Proper linear models are those in which predictor variables are given weights in such a way that the resulting linear composite optimally predicts some criterion of interest; examples of proper linear models are standard regression analysis, discriminant function analysis, and ridge regression analysis. Research summarized in Paul Meehl's book on clinical versus statistical prediction—and a plethora of research stimulated in part by that book—all indicates that when a numerical criterion variable (e.g., graduate grade point average) is to be predicted from numerical predictor variables, proper linear models outperform clinical intuition. Improper linear models are those in which the weights of the predictor variables are obtained by some nonoptimal method; for example, they may be obtained on the basis of intuition, derived from simulating a clinical judge's predictions, or set to be equal. This article presents evidence that even such improper linear models are superior to clinical intuition when predicting a numerical criterion from numerical predictors. In fact, unit (i.e., equal) weighting is quite robust for making such predictions. The article discusses, in some detail, the application of unit weights to decide what bullet the Denver Police Department should use. Finally, the article considers commonly raised technical, psychological, and ethical resistances to using linear models to make important social decisions and presents arguments that could weaken these resistances.

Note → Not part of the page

Protein ubiquitination in Volvox carteri f. nagariensis

Class: Protein modification. Proteins placed by automatic annotation (unreviewed entries).

Member: acetyl-CoA carboxytransferase (EC 2.1.3.15). Genes: VOLCADRAFT_120546 (D8TNY0)
  N(6)-carboxybiotinyl-L-lysyl-[protein] + acetyl-CoA = N(6)-biotinyl-L-lysyl-[protein] + malonyl-CoA [RHEA:54728]
Other members. Genes: VOLCADRAFT_102616 (D8TH31), VOLCADRAFT_120169 (D8THF9), VOLCADRAFT_48981 (D8TI36), VOLCADRAFT_86629 (D8TJ65), VOLCADRAFT_116053 (D8TJM2), VOLCADRAFT_103177 (D8TJZ2), VOLCADRAFT_48979 (D8TKP2), VOLCADRAFT_79505 (D8TL95), VOLCADRAFT_87432 (D8TLB8), VOLCADRAFT_73445 (D8TNK5), VOLCADRAFT_48964 (D8TP11), VOLCADRAFT_116740 (D8TP82), VOLCADRAFT_103851 (D8TPM5), VOLCADRAFT_80185 (D8TPV8), phV32 (VOLCADRAFT_104390, D8TTE6), VOLCADRAFT_59832 (D8TU53), VOLCADRAFT_104950 (D8TXD1), VOLCADRAFT_92990 (D8U116), VOLCADRAFT_93435 (D8U244), VOLCADRAFT_93895 (D8U3C7), VOLCADRAFT_76201 (D8U6G3), VOLCADRAFT_118854 (D8U7V3), VOLCADRAFT_95582 (D8U801), VOLCADRAFT_121440 (D8UA75), VOLCADRAFT_107192 (D8UCI8), VOLCADRAFT_119489 (D8UDE3), VOLCADRAFT_67840 (D8UEM9), VOLCADRAFT_34979 (D8UF78), VOLCADRAFT_68554 (D8UGJ8), VOLCADRAFT_99013 (D8UGU1)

(this is about something somewhat less arbitrary than using ranks as scores, but it seems like evidence in favor of that approach as well)

Comment author: Will_Newsome 30 March 2012 11:55:58PM *  -1 points [-]

Dawes is not a reliable researcher; I have very little confidence in his studies. Check it.

(ETA: I also have other reasons to mistrust Dawes, but shouldn't go into those here. In general you just shouldn't trust heuristics and biases results any more than you should trust parapsychology results. (Actually, parapsychology results tend to be significantly better supported.) Almost all psychology is diseased science; the hypotheses are often interesting, the statistical evidence given for them is often anti-informative.)